US President Joe Biden’s top White House adviser on the Middle East is on a hush-hush mission to patch up widening rifts between traditional allies of Washington in the region, according to sources familiar with the trip.
Over the last 24 hours, the White House National Security Council’s Middle East policy coordinator, Brett McGurk, has made stops in Iraq and Jordan where, according to Jordan’s Royal Hashemite Court, he discussed “means of enhancing strategic partnership” between Washington and Amman during his meeting with King Abdullah II.
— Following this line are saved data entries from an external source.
Organism: Propioniferax innocua. Proteins placed by automatic annotation (unreviewed entries).

Sub-pathway: AMP from IMP
Step 1 of 2: adenylosuccinate synthase (EC 6.3.4.4). Genes: purA (FB460_2156, A0A542ZD69)
  IMP + L-aspartate + GTP = N(6)-(1,2-dicarboxyethyl)-AMP + GDP + phosphate + 2 H(+) [RHEA:15753]
Step 2 of 2: adenylosuccinate lyase (EC 4.3.2.2). Genes: FB460_2154 (A0A542ZD67)
  N(6)-(1,2-dicarboxyethyl)-AMP = fumarate + AMP [RHEA:16853]
  (2S)-2-[5-amino-1-(5-phospho-beta-D-ribosyl)imidazole-4-carboxamido]succinate = 5-amino-1-(5-phospho-beta-D-ribosyl)imidazole-4-carboxamide + fumarate [RHEA:23920]

Pathway: AMP biosynthesis via de novo pathway (purine metabolism) in Propioniferax innocua.
AMP biosynthesis via de novo pathway in Oncorhynchus mykiss

Class: Purine metabolism. Proteins placed by automatic annotation (unreviewed entries).

Sub-pathway: AMP from IMP
Step 1 of 2: adenylosuccinate synthase (EC 6.3.4.4). Genes: LOC110521060 (A0A8C7Q9R4), ADSSL1 (A0A8C7QC86), LOC110529686 (A0A8C7QXY0), LOC110497967 (A0A8C7RFM2), ENSOMYG00000028325.2 (A0A8C7S1F5), ADSS2 (A0A8C7SZ98), ENSOMYG00000033733.2 (A0A8C7T3B4), ENSOMYG00000043942.2 (A0A8C7T495), adss2 (A0A8C7UIS4), ADSS (A0A8C7UQ08)
  IMP + L-aspartate + GTP = N(6)-(1,2-dicarboxyethyl)-AMP + GDP + phosphate + 2 H(+) [RHEA:15753]
Step 2 of 2: adenylosuccinate lyase (EC 4.3.2.2). Genes: LOC110486126 (A0A8C7TDS0), ENSOMYG00000040290.2 (A0A8C7TS99)
  N(6)-(1,2-dicarboxyethyl)-AMP = fumarate + AMP [RHEA:16853]
  (2S)-2-[5-amino-1-(5-phospho-beta-D-ribosyl)imidazole-4-carboxamido]succinate = 5-amino-1-(5-phospho-beta-D-ribosyl)imidazole-4-carboxamide + fumarate [RHEA:23920]
Step 2 of 2: adenylosuccinate lyase (EC 4.3.2.2). Genes: LOC110486126 (A0A8C7TAR9), ENSOMYG00000040290.2 (A0A8C7TQX6)
  (2S)-2-[5-amino-1-(5-phospho-beta-D-ribosyl)imidazole-4-carboxamido]succinate = 5-amino-1-(5-phospho-beta-D-ribosyl)imidazole-4-carboxamide + fumarate [RHEA:23920]
  N(6)-(1,2-dicarboxyethyl)-AMP = fumarate + AMP [RHEA:16853]
AMP biosynthesis via de novo pathway in Aerococcus sanguinicola

Class: Purine metabolism. Proteins placed by automatic annotation (unreviewed entries).

Sub-pathway: AMP from IMP
Step 1 of 2: adenylosuccinate synthase (EC 6.3.4.4). Genes: purA (AWM72_04040, A0A0X8FAX9)
  IMP + L-aspartate + GTP = N(6)-(1,2-dicarboxyethyl)-AMP + GDP + phosphate + 2 H(+) [RHEA:15753]
Step 2 of 2: adenylosuccinate lyase (EC 4.3.2.2). Genes: AWM72_03960 (A0A0X8FB63)
  N(6)-(1,2-dicarboxyethyl)-AMP = fumarate + AMP [RHEA:16853]
  (2S)-2-[5-amino-1-(5-phospho-beta-D-ribosyl)imidazole-4-carboxamido]succinate = 5-amino-1-(5-phospho-beta-D-ribosyl)imidazole-4-carboxamide + fumarate [RHEA:23920]
Step 2 of 2: adenylosuccinate lyase (EC 4.3.2.2). Genes: AWM72_03895 (A0A0X8FAV7)
  (2S)-2-[5-amino-1-(5-phospho-beta-D-ribosyl)imidazole-4-carboxamido]succinate = 5-amino-1-(5-phospho-beta-D-ribosyl)imidazole-4-carboxamide + fumarate [RHEA:23920]
  N(6)-(1,2-dicarboxyethyl)-AMP = fumarate + AMP [RHEA:16853]
Organism: Geobacter argillaceus. Proteins placed by automatic annotation (unreviewed entries).

Sub-pathway: AMP from IMP
Step 1 of 2: adenylosuccinate synthase (EC 6.3.4.4). Genes: purA (JN12_02953, A0A562VI98)
  IMP + L-aspartate + GTP = N(6)-(1,2-dicarboxyethyl)-AMP + GDP + phosphate + 2 H(+) [RHEA:15753]
Step 2 of 2: adenylosuccinate lyase (EC 4.3.2.2). Genes: JN12_03706 (A0A562V7B0)
  (2S)-2-[5-amino-1-(5-phospho-beta-D-ribosyl)imidazole-4-carboxamido]succinate = 5-amino-1-(5-phospho-beta-D-ribosyl)imidazole-4-carboxamide + fumarate [RHEA:23920]
  N(6)-(1,2-dicarboxyethyl)-AMP = fumarate + AMP [RHEA:16853]

Pathway: AMP biosynthesis via de novo pathway (purine metabolism) in Geobacter argillaceus.
Organism: Kribbella soli. Proteins placed by automatic annotation (unreviewed entries).

Sub-pathway: AMP from IMP
Step 1 of 2: adenylosuccinate synthase (EC 6.3.4.4). Genes: purA (E0H45_08895, A0A4R0HU12)
  IMP + L-aspartate + GTP = N(6)-(1,2-dicarboxyethyl)-AMP + GDP + phosphate + 2 H(+) [RHEA:15753]
Step 2 of 2: adenylosuccinate lyase (EC 4.3.2.2). Genes: E0H45_08735 (A0A4R0HTX4)
  N(6)-(1,2-dicarboxyethyl)-AMP = fumarate + AMP [RHEA:16853]
  (2S)-2-[5-amino-1-(5-phospho-beta-D-ribosyl)imidazole-4-carboxamido]succinate = 5-amino-1-(5-phospho-beta-D-ribosyl)imidazole-4-carboxamide + fumarate [RHEA:23920]

Pathway: AMP biosynthesis via de novo pathway (purine metabolism) in Kribbella soli.
AMP biosynthesis via de novo pathway in Serratia oryzae

Class: Purine metabolism. Proteins placed by automatic annotation (unreviewed entries).

Sub-pathway: AMP from IMP
Step 1 of 2: adenylosuccinate synthase (EC 6.3.4.4). Genes: purA (BMI79_15210, A0A1S8CI60)
  IMP + L-aspartate + GTP = N(6)-(1,2-dicarboxyethyl)-AMP + GDP + phosphate + 2 H(+) [RHEA:15753]
Step 2 of 2: adenylosuccinate lyase (EC 4.3.2.2). Genes: BMI79_00375 (A0A1S8CQC1)
  N(6)-(1,2-dicarboxyethyl)-AMP = fumarate + AMP [RHEA:16853]
  (2S)-2-[5-amino-1-(5-phospho-beta-D-ribosyl)imidazole-4-carboxamido]succinate = 5-amino-1-(5-phospho-beta-D-ribosyl)imidazole-4-carboxamide + fumarate [RHEA:23920]
Organism: Thiorhodococcus drewsii AZ1. Proteins placed by automatic annotation (unreviewed entries).

Sub-pathway: AMP from IMP
Step 1 of 2: adenylosuccinate synthase (EC 6.3.4.4). Genes: purA (ThidrDRAFT_3569, G2E5K6)
  IMP + L-aspartate + GTP = N(6)-(1,2-dicarboxyethyl)-AMP + GDP + phosphate + 2 H(+) [RHEA:15753]
Step 2 of 2: adenylosuccinate lyase (EC 4.3.2.2). Genes: ThidrDRAFT_0319 (G2DWD0)
  N(6)-(1,2-dicarboxyethyl)-AMP = fumarate + AMP [RHEA:16853]
  (2S)-2-[5-amino-1-(5-phospho-beta-D-ribosyl)imidazole-4-carboxamido]succinate = 5-amino-1-(5-phospho-beta-D-ribosyl)imidazole-4-carboxamide + fumarate [RHEA:23920]

Pathway: AMP biosynthesis via de novo pathway (purine metabolism) in Thiorhodococcus drewsii AZ1.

McGurk also met with Jordanian Foreign Minister Ayman Safadi, the state-run Petra news agency reported noting that Biden’s special coordinator for Global Infrastructure and Energy Security, Amos Hochstein, who had already been in the region after participating in the Atlantic Council Global Energy Forum in Abu Dhabi, was also present in the meeting.
The talks between the US officials and Safadi tackled regional issues – including in Palestine and Syria- the fight against terrorism, and support for Iraq and Lebanon.
Safadi underscored Washington’s central and leading role in efforts to revive the Palestinian-Israeli peace process and to solve the conflict in line with international law and approved references and on the basis of the two-state solution.
McGurk and Hochstein are also expected to head the delegation to visit Israel in the coming hours, sources told Al Arabiya English.
According to Randa Slim, a senior fellow at the Washington-based Middle East Institute, they were in Amman as part of the Biden administration’s concerns over the Palestinian-Israeli conflict and its efforts to get Jordan to join the Negev Forum after Amman refused to participate as long as the Palestinians were omitted.
Per media reports, King Abdullah is expected to visit the United States in the coming months.
In the second part of the mission, McGurk and Hochstein traveled to Iraq to meet with Iraqi Prime Minister Mohammed al-Sudani, who supported in a statement over the weekend the continued presence of US troops in his country.
The US Embassy in Baghdad said that McGurk and Hochstein confirmed Washington’s commitment to the Strategic Framework Agreement, emphasizing the coordination and programs to support the Iraq government’s reforms in energy, infrastructure, and climate.
Reaffirmed the US’s commitment to helping Iraqi forces in their fight against Islamic State, McGurk also welcomed Bagdad’s recent progress in resolving differences with the Kurdistan Regional Government with respect to revenue sharing and energy exports.